Upon the Closing on December 29, 2021, the termination fee was
no longer payable by Blue Owl to Oak Street, in accordance with the
terms of the Merger Agreement Amendment.
Investor Rights
Agreement
Effective upon the consummation of the previously announced
transactions (the “Transactions”) pursuant to the
terms of the Merger Agreement, Blue Owl, Blue Owl GP, Blue Owl
Holdings LP, Blue Owl Carry LP, each of Douglas Ostrover, Marc
Lipschultz and Michael Rees (the “Principals”) and Marc Zahr
entered into an Investor Rights Agreement (the “Investor Rights
Agreement”). The Investor Rights Agreement provides,
among other things, that Blue Owl, each of the Principals and Marc
Zahr shall take all Necessary Action (as defined under the Investor
Rights Agreement) to elect Marc Zahr as a member of the Board of
Directors of Blue Owl (the “Board”) and executive committee
of Blue Owl, and Mr. Zahr will enter into a contractual
lock-up with respect to
Blue Owl common stock or Common Units held by Mr. Zahr and his
affiliated entities.
Registration Rights
Agreement
Upon consummation of the Transactions, pursuant to the Merger
Agreement, Blue Owl, the holders party thereto, including
Mr. Zahr and Augustus, entered into a Registration Rights
Agreement (the “Registration Rights Agreement”),
that provides each of the holder parties, including Mr. Zahr
and Augustus, with certain registration rights. The Registration
Rights Agreement will, among other things, require Blue Owl to use
its reasonable best efforts to file a resale shelf registration
statement in the future registering each Holder’s (as defined under
Registration Rights Agreement) resale of the shares of Blue Owl’s
common stock and will provide each Holder with certain customary
piggyback registration rights with respect to such shares of common
stock, subject to the limitations set forth therein.
Employment Agreement and
Restrictive Covenant Agreement
Simultaneously with the execution of the Merger Agreement, Blue Owl
entered into an employment and restrictive covenant agreement with
Marc Zahr to be effective as of the Closing (as amended and
restated on December 29, 2021, the “Employment
Agreement”).
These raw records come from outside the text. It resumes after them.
# type I interferon signaling pathway

Organism: Rattus norvegicus
Source: Rat Genome Database Pathway Ontology annotations
Evidence codes: IMP mutant phenotype

Type I interferon, which includes all but one of the seven known human genes, binds to distinct receptors that activate the Jak-Stat signaling pathway.

Genes annotated directly (1):
- Ifnar1 (interferon alpha and beta receptor subunit 1): IMP PMID:27999109

Identifier: PW:0000895
Parent terms: is a interferon mediated signaling pathway
Organism: Homo sapiens
Source: Enrichr library Rummagene signatures
Set type: gene sets mined from supplementary tables of open-access papers
Resource: https://rummagene.com/

Labelled up (34):
- TWIST1 (twist family bHLH transcription factor 1)
- KLF9 (KLF transcription factor 9)
- PSMC2 (proteasome 26S subunit, ATPase 2)
- LGALS9C (galectin 9C)
- PRKD1 (protein kinase D1)
- STK40 (serine/threonine kinase 40)
- TCEAL1 (transcription elongation factor A like 1)
- SSBP3 (single stranded DNA binding protein 3)
- LGALS9B (galectin 9B)
- POU2F3 (POU class 2 homeobox 3)
- SOX12 (SRY-box transcription factor 12)
- YBX1 (Y-box binding protein 1)
- OSR2 (odd-skipped related transciption factor 2)
- SLC38A3 (solute carrier family 38 member 3)
- PIK3R2 (phosphoinositide-3-kinase regulatory subunit 2)
- SRF (serum response factor)
- TXN (thioredoxin)
- PTGIS (prostaglandin I2 synthase)
- USP2 (ubiquitin specific peptidase 2)
- PRKACA (protein kinase cAMP-activated catalytic subunit alpha)
- PF4 (platelet factor 4)
- HSPA5 (heat shock protein family A (Hsp70) member 5)
- RFX8 (regulatory factor X8)
- SNAI2 (snail family transcriptional repressor 2)
- LGALS9 (galectin 9)
- TAF9 (TATA-box binding protein associated factor 9)
- PSMB5 (proteasome 20S subunit beta 5)
- PF4V1 (platelet factor 4 variant 1)
- ZFP36L2 (ZFP36 like 2 zinc finger CCCH-type)
- TRIM6 (tripartite motif containing 6)
- PHF1 (PHD finger protein 1)
- TCF7 (transcription factor 7)
- NUP93 (nucleoporin 93)
- PHB2 (prohibitin 2)

Gene set: PMC6547541-13059 2019 1713 MOESM2 ESM.xlsx-PageRank UP-Unnamed 37
Study: PMC6547541
Organism: Homo sapiens
Source: miEAA, miRWalk GO mature

microRNAs (46):
- hsa-miR-1296-5p
- hsa-miR-21-5p
- hsa-miR-9-5p
- hsa-miR-126-5p
- hsa-miR-186-5p
- hsa-miR-766-3p
- hsa-miR-671-3p
- hsa-miR-615-3p
- hsa-miR-133a-3p
- hsa-miR-142-3p
- hsa-miR-33a-5p
- hsa-miR-335-5p
- hsa-miR-342-3p
- hsa-miR-132-3p
- hsa-miR-98-5p
- hsa-miR-941
- hsa-miR-3691-5p
- hsa-miR-155-5p
- hsa-miR-124-3p
- hsa-miR-10b-5p
- hsa-miR-671-5p
- hsa-miR-219a-5p
- hsa-miR-16-5p
- hsa-miR-92a-3p
- hsa-miR-26b-5p
- hsa-miR-17-5p
- hsa-miR-149-5p
- hsa-miR-122-5p
- hsa-miR-215-5p
- hsa-let-7b-5p
- hsa-miR-484
- hsa-miR-1-3p
- hsa-miR-99a-5p
- hsa-miR-181a-5p
- hsa-miR-106a-5p
- hsa-miR-1301-3p
- hsa-miR-339-5p
- hsa-miR-125b-5p
- hsa-miR-25-3p
- hsa-miR-192-5p
- hsa-miR-361-5p
- hsa-miR-193b-3p
- hsa-miR-15b-5p
- hsa-miR-224-5p
- hsa-miR-375-3p
- hsa-miR-663a

microRNA set: GO0030204 chondroitin sulfate metabolic process
vesicle organization (GO:0016050)
Danio rerio, FishEnrichr library GO Biological Process GeneRIF

Set type: genes linked to the term through PubMed papers that mention both

Genes (16):
- ahi1 (Abelson helper integration site 1)
- cc2d2a (coiled-coil and C2 domain containing 2A)
- cfap53 (cilia and flagella associated protein 53)
- lamb1a (laminin subunit beta 1a)
- ndrg4 (NDRG family member 4)
- nherf1a (NHERF family PDZ scaffold protein 1a)
- nsfa (N-ethylmaleimide-sensitive factor a)
- prickle1a (prickle homolog 1a)
- rab8a (RAB8A, member RAS oncogene family)
- sec13 (SEC13 homolog, nuclear pore and COPII coat complex component)
- sec31a (SEC31 homolog A, COPII coat complex component)
- snap25a (synaptosome associated protein 25a)
- ttc8 (tetratricopeptide repeat domain 8)
- vangl2 (VANGL planar cell polarity protein 2)
- wdr18 (WD repeat domain 18)
- wnt11 (wingless-type MMTV integration site family, member 11)
Organism: Homo sapiens
Source: miEAA, miRTarBase mature

microRNAs (10):
- hsa-miR-3688-3p
- hsa-miR-2681-3p
- hsa-miR-605-5p
- hsa-miR-6791-5p
- hsa-miR-7152-3p
- hsa-miR-27b-3p
- hsa-miR-5093
- hsa-miR-490-5p
- hsa-miR-4308
- hsa-miR-4292

microRNA set: CX3CL1
hydrolase activity
Rattus norvegicus, Gene Ontology annotations

Catalysis of the hydrolysis of various bonds, e.g. C-O, C-N, C-C, phosphoric anhydride bonds, etc.

Identifier: GO:0016787
Parent terms: is a catalytic activity
Child terms with annotated genes: peptidase activity (644); hydrolase activity, acting on ester bonds (707); hydrolase activity, acting on glycosyl bonds (124); hydrolase activity, acting on ether bonds (12); hydrolase activity, acting on carbon-nitrogen (but not peptide) bonds (127); hydrolase activity, acting on acid anhydrides (774); hydrolase activity, acting on carbon-carbon bonds (4); hydrolase activity, acting on halide bonds (1); hydrolase activity, acting on phosphorus-nitrogen bonds (1); hydrolase activity, acting on sulfur-nitrogen bonds (1); serine hydrolase activity (230); protein-phosphatidylethanolamide deconjugating activity (4); hydrolase activity, acting on carbon-sulfur bonds (2); cytosine C-5 DNA demethylase activity (2); palmitoyl hydrolase activity (15)
Aspect: molecular function
Further genes annotated only to more specific terms: 1965
Evidence codes: IBA biological aspect of ancestor; IDA direct assay; IEA electronic annotation; ISO sequence orthology; ISS sequence or structural similarity; TAS traceable author statement

Genes annotated directly (8):
- Abhd14b (abhydrolase domain containing 14b): enables, IBA; IEA; ISO
- Acp5 (acid phosphatase 5, tartrate resistant): enables, IDA PMID:11890682; IEA
- Cmbl (carboxymethylenebutenolidase homolog): enables, IEA; ISS; ISO
- Fignl1 (fidgetin-like 1): enables, ISS
- Hint1 (histidine triad nucleotide binding protein 1): enables, ISS; IBA; ISO
- Mgll (monoglyceride lipase): enables, IDA PMID:12136125; TAS PMID:12136125
- Nudt2 (nudix hydrolase 2): enables, TAS PMID:8810257; IEA
- Por (cytochrome p450 oxidoreductase): enables, IDA PMID:16226717

Genes annotated directly: enables, IEA (379):
Ercc3, Notum, Hells, Prss32, Nudt5, Rig1, Ddx28, Elane, Nudt18, Ddx3x, Ptp4a3, Entpd5, Dcp2, Nudt15, Klk9, Neil1, Dctd, Gzmfl1, Klk15, Prss48, Lyzl6, LOC100912568, Dhx58, Tmprss9l1, Btaf1,
Ddx51, Adprm, Try5, Neil2, Otub2, Josd2, Tmprss12, Ptprd, LOC134482226, Ptprk, Ddx41l1, Ddx27, Ppp3ca, Entpd3, Pnpla1, Rad54b, Dhx16, Vch, Dpys, Dusp8, Ptprt, Fbh1, Dusp14, Tmprss11a, Ddx54,
Apobec1, Idi2l2, Ddx60, Prss21, Klk10, Endog, Aadacl2l, Ggh, Tmprss11f, Plch2, Polq, Ddx19b, Pla2g4d, LOC102551575, Lipe, Pnpla6, Dusp16, Prss33, Mppe1, Gzmbl3, Dusp9, Mre11, Zranb3, Tmprss2, Gzmn,
Plcl2, Cdadc1, Pnpla3, Apobec3, Klk11, Dhx29, Prss44, C2, Aadacl2, Ddx31, Cdc14b, LOC120097764, Cpped1, Nudt4, Enpp1, Mpped2, Pnpla2, Prss34, Tpsg1, Klk1c4, Ddx11, Hfm1, Klk4, Prss41, Eif4a1,
Ercc2, Tmprss13, Entpd6, Plcxd2, Lypla2, Tasp1, Dpysl4, Entpd8, Pla2g4f, Ddx23, Dpysl5, Gda, Dhx8, LOC134478918, Ppp1ca, Ep400, Ptp4a2l1, Chd2, LOC134482866, Chd1l, Lyc2, Prss42, Ppp2cal1, Mcpt3, Ercc6l2,
Oplah, Cdc14a, Ptprg, Pm20d2, Ssh1, Ddx5, Try10, LOC134482223, Ndst2, Ddx3, Ndst3, Dusp10, Entpd7, Ifih1, Capn7, LOC102554637, Plcd3, Tmprss15, LOC134484128, Ppp2ca, Otub1, Chd1, Prss3, Skic2, Lyzl1,
Exog, Ercc6l, Ddx20, Smpdl3b, Acyp1, Tmprss3, Ptpn14, Ddx19a, Enpp2, LOC102553861, Prss53, Pla2g4b, Cad, Aga, Dhx37, Dcps, Mpped1, Rbbp9, Chd3, Nanp, Twnk, Chd4, Dusp2, Dusp28, Ptprh,
Mcpt1l3, Gzmf, Ppp1cb, Entpd4, Nynrin, Ercc6, Lypla1, Rngtt, Ppp6c, Gnaq, Ddx55, LOC134482779, Fancm, Upf1, Helq, Nceh1, LOC134481969, Klk12, Ndst4, Dpysl3, Srcap, Chd7, Dhx57, Rida, Ddx47,
Tpte2, Ddx43, Prtn3, Pla2g4e, Prss59, LOC102550988, Tmprss5, Nudt14, Ppp3cc, Ptpn4, Cndp1, Ddx6, Dusp14l1, Recql4, Nudt6, Dhx15, Ptprj, Mtrex, LOC134482631, Ythdc2, Entpd1, Lyplal1, Tmprss4, Ppp4c, Smarca2,
Amdhd1, Dusp13b, Dusp13a, Prss56, Tmprss6, Tmprss11c, Dnajc6, Dhx9, Cndp2, Vnn3, Vnn1, Gnpda1, Ino80, Dusp22, F11, Nudt12, Dhx34, Ppp3cb, Asrgl1, Gzmbl1, C1r, Crmp1, Nudt1, LOC134481973, Ppp1cc,
LOC134482635, Ddx42, Plcxd3, Tns3, Nudt16, Ptprm, Ptprb, Ddx56, Idi2-ps1, Endod1, Dpysl2, Nudt7, Smpd1, Acmsd, Wrn, Ssh2, Dusp23, Smarca1, Hgfac, Aadacl2fm3, Rad54l, Tmprss11e, Ppef1, Hltf, Dhx35,
Aadac, Dicer1, Tns1, Ovch2, Dffb, Cda, Entpd2, Cfb, Dusp3, Ddx3y, Klk5, Prss55, Klk1, Tmem62, Gzmc, Pm20d1, Chd9, Acp7, Prss52, Dusp11, Ptpn13, Smpdl3a, Klk14, Klk1c3, Brip1,
Prss22, Pla2g4c, LOC134484812, Ptpn18, Ptpn3, Ddhd2, Dbr1, Nudt8, Ptpro, Tmppe, LOC134482224, Ctrl, LOC134482634, Ddx10, St14, Ddx17, Idi2, Klk7, LOC134478873, Klk6, Amdhd2, Ptpdc1, Gzma, Cela3b, Tns2,
Otub1l1, Plch1, Prss29, Ndst1, Dusp1, Npdc1, Ptpn12, Aicda, Ppef2, Prss38, Prss40, Smarca5, Prss50, Pnpla4, Urah, Blm, Nt5e, Dusp21, Ddx18, LOC134482225, Ptpn22, Ddx41, Dqx1, Mcpt8l2, Desi1,
Ddx49, Vcp, AC105531.1, Ppp5c, Ttf2, Dhx38, Idi2l3, Ddx50, LOC135146687, Prss2l1, Nudt3, Ptpru, Prss51, Abhd4, Klk1c6, Ddx24, Nudt11, Nudt13, Nudt17, Mcpt9, Acy1, Enpp3, Rad54l2, ENSRNOG00000068893, Capn12,
Dhx33, Capn15, Pnpla5, Ppp2cb

Genes annotated directly: enables, IBA (8):
- Adtrp (androgen-dependent TFPI-regulating protein)
- Afmid (arylformamidase)
- Ephx3 (epoxide hydrolase 3)
- Ephx4 (epoxide hydrolase 4)
- Hint1l2 (histidine triad nucleotide binding protein 1 like 2)
- Hint2 (histidine triad nucleotide binding protein 2)
- Serhl2 (serine hydrolase-like 2)
- Tmem86a (transmembrane protein 86A)

Genes annotated directly: enables, ISO (7):
- Ache (acetylcholinesterase)
- Ctsd (cathepsin D)
- Gla (galactosidase, alpha)
- Gusb (glucuronidase, beta)
- Man2a1 (mannosidase, alpha, class 2A, member 1)
- Manba (mannosidase beta)
- Plpp6 (phospholipid phosphatase 6)

Genes annotated directly: enables, IEA; ISO (5):
- Dagla (diacylglycerol lipase, alpha)
- Gba1 (glucosylceramidase beta 1)
- Glb1 (galactosidase, beta 1)
- Hexb (hexosaminidase subunit beta)
- Klk13 (kallikrein related-peptidase 13)

Genes annotated directly: enables, IEA; IBA (8):
Aadacl2fm2, Aadacl2fm2l1, Aadacl3, Aadacl4, Aadacl4fm1, Aadacl4fm2, Aadacl4fm3, Aadacl4fm3l1

Shown not to apply (2):
- Shh (sonic hedgehog signaling molecule)
- Trpm2 (transient receptor potential cation channel, subfamily M, member 2): enables, ISS; ISO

The term of the Employment Agreement is
perpetual until terminated in accordance with its terms.
Mr. Zahr is entitled during his employment to an annual base
salary of $500,000, additional compensation, paid quarterly, in an
amount equal to a specified percentage of the management fee
(depending on the applicable termination date and achievement of
first and second earnouts set forth in the Merger Agreement) and
certain other revenues of Blue Owl less Mr. Zahr’s base salary
(subject to a 10% holdback and an annual true-up following receipt of audited
Blue Owl financials) (the “Additional
Compensation”), and to participate in Blue Owl’s
employee benefit plans, as in effect from time to time.